O Globo
Não é mais um artigo sobre a incrível
insensibilidade de Bolsonaro, que não foi à Bahia confortar as pessoas,
articular obras de reconstrução de estradas, casas e até mesmo determinar a
ajuda médica necessária.
É apenas uma anotação na minha agenda. As
chuvas na Bahia foram as maiores dos últimos 32 anos. Gostaria de visitar as
cidades atingidas para saber até que ponto eram vulneráveis e o que é possível
fazer para fortalecê-las diante dos eventos extremos.
Passaria por Itabuna, veria o Rio
Cachoeira, faria uma parada em Itamaraju, onde, no passado, comia um camarão na
moranga, de passagem para Ilhéus.
Já fiz um projeto semelhante de analisar as
condições de uma cidade diante de eventos extremos, após uma enchente em
Cachoeiro de Itapemirim, no Espírito Santo.
Não o realizei. O que pude fazer agora neste fim de ano foi uma viagem para documentar a vulnerabilidade do litoral brasileiro diante da possível elevação do nível dos mares, provocada pelo aquecimento global.
Passei pelo norte do Rio, onde a Praia de
Atafona está coberta de ruínas, fui a Meaípe, no Espírito Santo, onde a Rodovia
do Sol foi parcialmente arrancada pelas ondas. Passei também pelo Morro das
Pedras, em Florianópolis, onde os moradores se entrincheiram com sacos de
areia, e terminei a viagem em Pernambuco. Há mais de dez anos, destinei
dinheiro do Orçamento a uma pesquisa voltada a salvar as praias de Boa Viagem e
algumas da Região Metropolitana, em Paulista e Jaboatão.

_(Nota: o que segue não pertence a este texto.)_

. (ModelSEED/MicrobiomeNotebooks): Reactions with no subsystem (part 2 of 2)
Organism: Veillonella dispar ATCC 17748
206 reactions and 176 genes.

reaction | equation | compartment | EC | gene rule | PMID
7-methyl-3-hydroxy-octanoyl-ACP hydro-lyase | 7-methyl-3-hydroxy-octanoyl-ACP ⇌ H2O + 7-methyl-trans-oct-2-enoyl-ACP | cytosol | 4.2.1.0 | NBPJEL_06950 | -
aldehyde dehydrogenase (aminoacetaldehyde, NAD) | H2O + NAD + Aminoacetaldehyde → NADH + Glycine + 2 H+ | cytosol | - | NBPJEL_07385 | -
aminopeptidase | H2O + Ala-Leu → L-Alanine + L-Leucine | cytosol | 3.4.13.18 | NBPJEL_07870 or NBPJEL_05095 | -
FACOAL170(anteiso) | ATP + CoA + fa12 → PPi + AMP + fa12coa | cytosol | 6.2.1.3 | NBPJEL_06355 | -
14-methyl-3-oxo-pentadecanoyl-ACP:NADP+ oxidoreductase | NADPH + H+ + 14-methyl-3-oxo-pentadecanoyl-ACP ⇌ NADP + 14-methyl-3-hydroxy-pentadecanoyl-ACP | cytosol | 1.1.1.0 | NBPJEL_06115 | -
fumarate reductase | Fumarate + 2-Demethylmenaquinol 8 ⇌ Succinate + 2-Demethylmenaquinone 8 | cytosol | 1.3.99.1 | NBPJEL_09255 and NBPJEL_09260 | -
fumarate reductase | Fumarate + Menaquinol 8 ⇌ Succinate + Menaquinone 8 | cytosol | 1.3.99.1 | NBPJEL_09255 and NBPJEL_09260 | -
dihydroorotic acid (menaquinone-8) | S-Dihydroorotate + Menaquinone 8 → Orotate + Menaquinol 8 | cytosol | 1.3.3.1 | NBPJEL_06795 | -
L-Lactate dehydrogenase (menaquinone) | L-Lactate + Menaquinone 8 → Pyruvate + Menaquinol 8 | cytosol | 1.1.2.3 | NBPJEL_07130 | -
polyphosphate kinase | ATP + Phosphate ⇌ ADP + PPi | cytosol | 2.7.4.1 | NBPJEL_06515 | -
6-methyl-3-oxo-octanoyl-ACP:NADP+ oxidoreductase | NADPH + H+ + 6-methyl-3-oxo-octanoyl-ACP ⇌ NADP + 6-methyl-3-hydroxy-octanoyl-ACP | cytosol | 1.1.1.0 | NBPJEL_06115 | -
phosphatidylglycerol phosphate phosphatase (n-C18:0) | H2O + Phosphatidylglycerophosphate dioctadecanoyl → Phosphate + H+ + Phosphatidylglycerol dioctadecanoyl | cytosol | 3.1.3.27 | NBPJEL_09355 | -
aldehyde dehydrogenase (glyoxylate, NAD) | H2O + NAD + Glyoxalate ⇌ NADH + 2 H+ + Oxalate | cytosol | - | NBPJEL_07385 | -
phosphatidylglycerol phosphate phosphatase (n-C14:1) | H2O + Phosphatidylglycerophosphate ditetradec-7-enoyl → Phosphate + H+ + Phosphatidylglycerol ditetradec-7-enoyl | cytosol | 3.1.3.27 | NBPJEL_09355 | -
isoheptadecanoyl-Phosphatidylglycerophosphate phosphohydrolase | H2O + Diisoheptadecanoylphosphatidylglycerophosphate → Phosphate + H+ + Diisoheptadecanoylphosphatidylglycerol | cytosol | 3.1.3.27 | NBPJEL_09355 | -
CDP-diacylglycerol synthetase (n-C16:1) | CTP + 1,2-dihexadec-9-enoyl-sn-glycerol 3-phosphate → PPi + H+ + CDP-1,2-dihexadec-9-enoylglycerol | cytosol | 2.7.7.41 | NBPJEL_05345 | -
anteisopentadecanoyl-phosphatidate cytidylyltransferase | CTP + 1,2-dianteisopentadecanoyl-sn-glycerol 3-phosphate → PPi + H+ + CDP-1,2-dianteisopentadecanoylglycerol | cytosol | 2.7.7.41 | NBPJEL_05345 | -
12-methyl-3-oxo-tetra-decanoyl-ACP:NADP+ oxidoreductase | NADPH + H+ + 12-methyl-3-oxo-tetra-decanoyl-ACP ⇌ NADP + 12-methyl-3-hydroxy-tetra-decanoyl-ACP | cytosol | 1.1.1.0 | NBPJEL_06115 | -
O16 antigen polymerase (periplasm) | 2 O16 antigen undecaprenyl diphosphate ⇌ Bactoprenyl diphosphate + (O16 antigen)x2 undecaprenyl diphosphate | cytosol | - | NBPJEL_00105 or NBPJEL_03090 | -
Peptidoglycan subunit synthesis | Undecaprenyl-diphospho-N-acetylmuramoyl--N-acetylglucosamine-L-ala-D-glu-meso-2-6-diaminopimeloyl-D-ala-D-ala + Peptidoglycan polymer (n-1 subunits) ⇌ Bactoprenyl diphosphate + Peptidoglycan polymer (n subunits) | cytosol | - | NBPJEL_04105 or NBPJEL_08445 | -
iron (III) dicitrate transport via ABC system | H2O [cytosol] + ATP [cytosol] + 2 Citrate [extracellular] + fe3 [extracellular] → ADP [cytosol] + Phosphate [cytosol] + H+ [cytosol] + 2 Citrate [cytosol] + fe3 [cytosol] | several | - | NBPJEL_02335 | -
citrate oxaloacetate-lyase (forming acetate from the pro-S carboxymethyl group of citrate) | Citrate → Acetate + Oxaloacetate | cytosol | 4.1.3.6 | (NBPJEL_07465 and NBPJEL_07470 and NBPJEL_07475) or NBPJEL_07475 | -
14-methyl-3-oxo-hexa-decanoyl-ACP:NADP+ oxidoreductase | NADPH + H+ + 14-methyl-3-oxo-hexa-decanoyl-ACP ⇌ NADP + 14-methyl-3-hydroxy-hexa-decanoyl-ACP | cytosol | 1.1.1.0 | NBPJEL_06115 | -
Glyoxylate cycle (module M00012, complete in this genome)
1) Acetyl-CoA + Oxaloacetate <=> Citrate. Citrate + CoA <=> Acetyl-CoA + H2O + Oxaloacetate (R00351, EC 2.3.3.1). Catalysed by citrate synthase: LVD16_12100.
2) Citrate <=> cis-Aconitate. Citrate <=> cis-Aconitate + H2O (R01325, EC 4.2.1.3). Catalysed by aconitate hydratase: LVD16_11240.
3) cis-Aconitate <=> Isocitrate. Isocitrate <=> cis-Aconitate + H2O (R01900, EC 4.2.1.3). Catalysed by aconitate hydratase: LVD16_11240.
4) Isocitrate <=> Glyoxylate. Isocitrate <=> Succinate + Glyoxylate (R00479, EC 4.1.3.1). Catalysed by isocitrate/methylisocitrate lyase: aceA (LVD16_13535).
5) Acetyl-CoA + Glyoxylate <=> (S)-Malate. (S)-Malate + CoA <=> Acetyl-CoA + H2O + Glyoxylate (R00472, EC 2.3.3.9). Catalysed by malate synthase: aceB (LVD16_13540).
6) (S)-Malate <=> Oxaloacetate. (S)-Malate + NAD+ <=> Oxaloacetate + NADH + H+ (R00342, EC 1.1.1.37). Catalysed by malate dehydrogenase: mdh (LVD16_26700).

Threonine biosynthesis, aspartate => homoserine => threonine (module M00018, complete in this genome)
1) L-Aspartate <=> 4-Phospho-L-aspartate. Reaction R00480 (LVD16_01315, LVD16_07565, thrA), as in step 1 of module M00527.
2) 4-Phospho-L-aspartate <=> L-Aspartate 4-semialdehyde. Reaction R02291 (LVD16_04165), as in step 2 of module M00527.
3) L-Aspartate 4-semialdehyde <=> L-Homoserine. L-Homoserine + NAD+ <=> L-Aspartate 4-semialdehyde + NADH + H+ (R01773, EC 1.1.1.3). Catalysed by homoserine dehydrogenase: LVD16_01475; bifunctional aspartokinase / homoserine dehydrogenase 1: thrA. Alternatively: L-Homoserine + NADP+ <=> L-Aspartate 4-semialdehyde + NADPH + H+ (R01775, EC 1.1.1.3). Catalysed by homoserine dehydrogenase: LVD16_01475; bifunctional aspartokinase / homoserine dehydrogenase 1: thrA.
4) L-Homoserine <=> O-Phospho-L-homoserine. ATP + L-Homoserine <=> ADP + O-Phospho-L-homoserine (R01771, EC 2.7.1.39). Catalysed by homoserine kinase: LVD16_02705.
5) O-Phospho-L-homoserine <=> L-Threonine. O-Phospho-L-homoserine + H2O <=> L-Threonine + Orthophosphate (R01466, EC 4.2.3.1). Catalysed by threonine synthase: thrC (LVD16_02710).

Pantothenate biosynthesis, valine/L-aspartate => pantothenate (module M00119, complete in this genome)
1) L-Valine <=> 3-Methyl-2-oxobutanoic acid. Reaction R01214 (LVD16_04340, LVD16_07430, LVD16_07775, LVD16_08970), as in step 5 of module M00019.
2) 3-Methyl-2-oxobutanoic acid <=> 2-Dehydropantoate. 5,10-Methylenetetrahydrofolate + 3-Methyl-2-oxobutanoic acid + H2O <=> Tetrahydrofolate + 2-Dehydropantoate (R01226, EC 2.1.2.11). Catalysed by 3-methyl-2-oxobutanoate hydroxymethyltransferase: panB (LVD16_01020).
3) 2-Dehydropantoate <=> (R)-Pantoate. (R)-Pantoate + NADP+ <=> 2-Dehydropantoate + NADPH + H+ (R02472, EC 1.1.1.169). Catalysed by 2-dehydropantoate 2-reductase: LVD16_19045.
4) New starting compound: L-Aspartate <=> beta-Alanine. L-Aspartate <=> beta-Alanine + CO2 (R00489, EC 4.1.1.11). Catalysed by aspartate 1-decarboxylase: LVD16_06060.
5) (R)-Pantoate + beta-Alanine <=> Pantothenate. ATP + (R)-Pantoate + beta-Alanine <=> AMP + Diphosphate + Pantothenate (R02473, EC 6.3.2.1). Catalysed by pantoate--beta-alanine ligase: panC (LVD16_06055).
One subsystem of 638 (emmaatlls/git_repository_emma), a genome-scale metabolic model of an organism or community that the file does not name: 4 reactions and 1 gene.
The model file names no subsystems; reactions are grouped by the subsystem or pathway that their identifiers have in BiGG, VMH, KEGG or MetaCyc.

- Cellobiose [extracellular space] + H+ [extracellular space] → Cellobiose [cytosol] + H+ [cytosol]. CELBt2, encoded by PIEJJB_00964.
- Beta D-Galactose [extracellular space] + H+ [extracellular space] → Beta D-Galactose [cytosol] + H+ [cytosol]. GALt2_3, encoded by PIEJJB_00964.
- Alpha D-glucose [extracellular space] + H+ [extracellular space] → Alpha D-glucose [cytosol] + H+ [cytosol]. GLCAt2, encoded by PIEJJB_00964.
- H+ [extracellular space] + D-Sorbitol [extracellular space] → H+ [cytosol] + D-Sorbitol [cytosol]. D sorbitol transport in via proton symport, encoded by PIEJJB_00964.

Subsystem: Secondary transporters
One subsystem of bin_57_operams (gzampieri/coco_paper), a genome-scale metabolic model of an organism or community that the file does not name: 9 reactions and 9 genes.
The model file names no subsystems; reactions are grouped by the subsystem or pathway that their identifiers have in BiGG, VMH, KEGG or MetaCyc.

1. Aspartate kinase, EC 2.7.2.4
   L-Aspartate + ATP <=> 4-Phospho-L-aspartate + ADP  (cytosol)
   Genes: bin_57_operams__10_89

2. Diaminopimelate epimerase, EC 5.1.1.7
   LL-2,6-Diaminoheptanedioate <=> Meso-2,6-Diaminoheptanedioate  (cytosol)
   Genes: bin_57_operams__14_54

3. Diaminopimelate decarboxylase, EC 4.1.1.20
   Meso-2,6-Diaminoheptanedioate + H+ => CO2 + L-Lysine  (cytosol)
   Genes: bin_57_operams__5_156

4. Homoserine dehydrogenase (NADPH), EC 1.1.1.3
   L-Homoserine + NADP+ <=> L-Aspartate 4-semialdehyde + H+ + NADPH  (cytosol)
   Genes: bin_57_operams__1_116

5. Dihydrodipicolinate synthase
   L-Aspartate 4-semialdehyde + Pyruvate => 2,3-Dihydrodipicolinate + H+ + 2 H2O  (cytosol)
   Genes: bin_57_operams__21_19

6. Dihydrodipicolinate reductase (NADPH), EC 1.3.1.26
   2,3-Dihydrodipicolinate + H+ + NADPH => NADP+ + 2,3,4,5-Tetrahydrodipicolinate  (cytosol)
   Genes: bin_57_operams__21_18

7. DAPDH
   2 H+ + NADPH + Ammonium + 2,3,4,5-Tetrahydrodipicolinate => Meso-2,6-Diaminoheptanedioate + NADP+  (cytosol)

8. Succinyldiaminopimelate transaminase, EC 2.6.1.17
   2-Oxoglutarate + N-Succinyl-LL-2,6-diaminoheptanedioate <=> L-Glutamate + N-Succinyl-2-L-amino-6-oxoheptanedioate  (cytosol)
   Genes: bin_57_operams__5_157

9. Threonine synthase, EC 4.2.3.1
   H2O + O-Phospho-L-homoserine => Phosphate + L-Threonine  (cytosol)
   Genes: bin_57_operams__2_42 or bin_57_operams__7_108

Subsystem: Threonine and Lysine Metabolism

Naquela época, sugeri uma parceria entre
pernambucanos e holandeses, que têm uma ampla tradição de conter o mar. Hoje,
já há trabalho comum, o que é uma boa notícia.
Nessa caminhada, soube que os ingleses
fizeram também uma pesquisa sobre o litoral brasileiro. Queriam quantificar, ao
que parece, os custos de uma defesa contra a elevação do nível dos mares.
Os ingleses são pioneiros nisso. Um homem
chamado Nicholas Stern fez um trabalho importante mostrando quanto a humanidade
economizaria se tomasse as precauções necessárias diante do aquecimento global.
Os custos da inação são muito altos. Num
relatório de 700 páginas, escrito em 2006, ele propunha que se investisse 1% do
PIB por ano, para evitar perdas que poderiam ser de 5% ao ano, ou mesmo até
20%, dependendo de quanto a temperatura se elevasse.
Comecei a fazer perguntas sobre o litoral.
Resta agora avançar por algumas cidades atingidas, voltar às cidades do Sul da
Bahia, por onde passo tantas vezes, e, sem grandes pretensões, estimular a
curiosidade sobre o tema: como adaptar o Brasil ao aquecimento global, com que
projetos, a que custo.
Um observador do cotidiano diria que é uma
atividade lírica, pois não há dinheiro para nada. É uma objeção razoável.
Onde buscar dinheiro pelo menos para os
projetos? Se conseguirmos vencer essa etapa, creio que talvez fosse possível
atrair dinheiro internacional. Não me refiro apenas a uma fração dos US$ 100
bilhões que a COP26 anunciou em Glasgow.
É preciso buscar outros caminhos, imaginar
saídas. Ali em Ilhéus, existe uma lagoa chamada Encantada, que é realmente
muito bonita. Quando chove, é inacessível. Poderia tornar-se um lugar
resiliente aos eventos extremos e, ainda por cima, permitir a exploração de um
turismo sustentável de grande potencial.
Não sei se o melhor caminho é um plano
nacional ou se cada região deve tomar sua própria iniciativa. Sei apenas que
adaptar o Brasil às consequências do aquecimento global não enriquece
necessariamente as novas gerações, mas evita que elas empobreçam de forma
brutal.
São ideias ainda meio embrionárias, estamos
aprendendo aos poucos.Lembro-me das grandes chuvas na Serra Fluminense, que
cobri até o fim do lento trabalho de reconstrução. Aprendemos ali que era
necessário prever tempestades e avisar aos moradores com urgência. Isso foi
possível na Bahia, e é uma lição para todo o país. Não podemos evitar eventos
extremos, mas prever com alguma antecedência já é alguma coisa.